What to produce
Two lines mark the range in the entries below: the one holding "- GRM4 (any of GRM4, GRM8) activates (+) GNB5" and the one holding "- GNAS activates (+) ADCY1". Set down those two and all lines between them, exactly.
Top of Recorded data
Glutamatergic synapse
Signed signalling graph, receptors to effectors. Organism: Homo sapiens.
Genes (94): ADCY1, ADCY2, ADCY3, ADCY4, ADCY5, ADCY6, ADCY7, ADCY8, ADCY9, CACNA1A, DLG4, GNAI1, GNAI2, GNAI3, GNAO1, GNAQ, GNAS, GNB1, GNB2, GNB3, GNB4, GNB5, GNG10, GNG11, GNG12, GNG13, GNG2, GNG3, GNG4, GNG5, GNG7, GNG8, GNGT1, GNGT2, GRIA1, GRIA2, GRIA3, GRIA4, GRIK1, GRIK2, GRIK3, GRIK4, GRIK5, GRIN1, GRIN2A, GRIN2B, GRIN2C, GRIN2D, GRIN3A, GRIN3B, GRK2, GRK3, GRM1, GRM2, GRM3, GRM4, GRM5, GRM6, GRM7, GRM8, HOMER1, HOMER2, HOMER3, ITPR1, ITPR2, ITPR3, JMJD7-PLA2G4B, KCNJ3, MAPK1, MAPK3, PLA2G4A, PLA2G4B, PLA2G4C, PLA2G4D, PLA2G4E, PLA2G4F, PLCB1, PLCB2, PLCB3, PLCB4, PLD1, PLD2, PPP3CA, PPP3CB, PPP3CC, PPP3R1, PPP3R2, PRKACA, PRKACB, PRKACG, PRKCA, PRKCB, PRKCG, TRPC1

- L-glutamic acid activates (+) GRM5; GRM2; GRM6; GRIK1; GRIA1; GRIN3A DLG4; GRM1 HOMER3; GRM4; GRM3
- GRM4 activates (+) GNAI1
- GRM2 (any of GRM2, GRM3) activates (+) GNAI1
- GRM4 (any of GRM4, GRM8) activates (+) GNB5
- GRIA1 (any of GRIA1, GRIA2, GRIA3, GRIA4) activates (+) Ligand-gated ion channel
- GRIK1 (any of GRIK1, GRIK2, GRIK3, GRIK4, GRIK5) activates (+) Ligand-gated ion channel
- GRM6 (any of GRM6, GRM7, GRM8) activates (+) GNAI1
- GNAI1 (any of GNAI1, GNAI2, GNAI3, GNAO1) inhibits (-) ADCY1
- GRM2 (any of GRM2, GRM3) activates (+) GNB5; ADRBK1
- PPP3CA (any of PPP3CA, PPP3CB, PPP3CC, PPP3R1, PPP3R2) activates (+) GRM1 HOMER3
- GRM1 HOMER3 (any of GRM1, GRM5, HOMER3, HOMER2, HOMER1) activates (+) GNAS; GNAQ; TRPC1; GRIN3A DLG4
- GRIN3A DLG4 (any of GRIN3A, GRIN3B, GRIN1, GRIN2A, GRIN2B, GRIN2C, GRIN2D, DLG4) activates (+) Ligand-gated ion channel / Exocytosis
- TRPC1 activates (+) Ion channel
- GNAQ activates (+) PLCB1
- PLCB1 (any of PLCB1, PLCB2, PLCB3, PLCB4) activates (+) 1D-myo-inositol 1,4,5-trisphosphate; diglyceride
- diglyceride activates (+) PRKCA
- 1D-myo-inositol 1,4,5-trisphosphate activates (+) ITPR1 HOMER3 HOMER3
- ITPR1 HOMER3 HOMER3 (any of ITPR1, ITPR2, ITPR3, HOMER3, HOMER2, HOMER1, HOMER3, HOMER2, HOMER1) activates (+) Ligand-gated ion channel
- GNAS activates (+) ADCY1
- ADCY1 (any of ADCY1, ADCY2, ADCY3, ADCY5, ADCY6, ADCY7, ADCY8, ADCY9, ADCY4) activates (+) L-glutamine
- L-glutamine activates (+) PRKACA
- PRKACA (any of PRKACA, PRKACB, PRKACG) activates (+) Apoptosis
- calcium atom activates (+) PRKCA
- PRKCA (any of PRKCA, PRKCB, PRKCG) activates (+) PLA2G4B; PLD1; MAPK1
- MAPK1 (any of MAPK1, MAPK3) activates (+) Apoptosis
- PLD1 (any of PLD1, PLD2) activates (+) Lipid degradation
- PLA2G4B (any of PLA2G4B, PLA2G4E, PLA2G4F, PLA2G4D, PLA2G4A, PLA2G4C, JMJD7-PLA2G4B) activates (+) Lipid degradation
- GRM7 activates (+) GNB5
- GNB5 (any of GNB5, GNAI1, GNAI2, GNAI3, GNAO1, GNB1, GNB2, GNB3, GNG3, GNG4, GNG5, GNG7, GNG10, GNG11, GNGT1, GNGT2, GNG13, GNG2, GNG12, GNB4, GNG8) activates (+) KCNJ3
- GNB5 (any of GNB5, GNAI1, GNAI2, GNAI3, GNAO1, GNB1, GNB2, GNB3, GNG3, GNG4, GNG5, GNG7, GNG10, GNG11, GNGT1, GNGT2, GNG13, GNG2, GNG12, GNB4, GNG8) inhibits (-) ADCY1; CACNA1A
- ADCY1 (any of ADCY1, ADCY2, ADCY3, ADCY5, ADCY6, ADCY7, ADCY8, ADCY9, ADCY4) activates (+) 3',5'-cyclic AMP
- 3',5'-cyclic AMP activates (+) PRKACA
- KCNJ3 inhibits (-) CACNA1A
- CACNA1A activates (+) Ion channel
Bottom of Recorded data
Task solution
- GRM4 (any of GRM4, GRM8) activates (+) GNB5
- GRIA1 (any of GRIA1, GRIA2, GRIA3, GRIA4) activates (+) Ligand-gated ion channel
- GRIK1 (any of GRIK1, GRIK2, GRIK3, GRIK4, GRIK5) activates (+) Ligand-gated ion channel
- GRM6 (any of GRM6, GRM7, GRM8) activates (+) GNAI1
- GNAI1 (any of GNAI1, GNAI2, GNAI3, GNAO1) inhibits (-) ADCY1
- GRM2 (any of GRM2, GRM3) activates (+) GNB5; ADRBK1
- PPP3CA (any of PPP3CA, PPP3CB, PPP3CC, PPP3R1, PPP3R2) activates (+) GRM1 HOMER3
- GRM1 HOMER3 (any of GRM1, GRM5, HOMER3, HOMER2, HOMER1) activates (+) GNAS; GNAQ; TRPC1; GRIN3A DLG4
- GRIN3A DLG4 (any of GRIN3A, GRIN3B, GRIN1, GRIN2A, GRIN2B, GRIN2C, GRIN2D, DLG4) activates (+) Ligand-gated ion channel / Exocytosis
- TRPC1 activates (+) Ion channel
- GNAQ activates (+) PLCB1
- PLCB1 (any of PLCB1, PLCB2, PLCB3, PLCB4) activates (+) 1D-myo-inositol 1,4,5-trisphosphate; diglyceride
- diglyceride activates (+) PRKCA
- 1D-myo-inositol 1,4,5-trisphosphate activates (+) ITPR1 HOMER3 HOMER3
- ITPR1 HOMER3 HOMER3 (any of ITPR1, ITPR2, ITPR3, HOMER3, HOMER2, HOMER1, HOMER3, HOMER2, HOMER1) activates (+) Ligand-gated ion channel
- GNAS activates (+) ADCY1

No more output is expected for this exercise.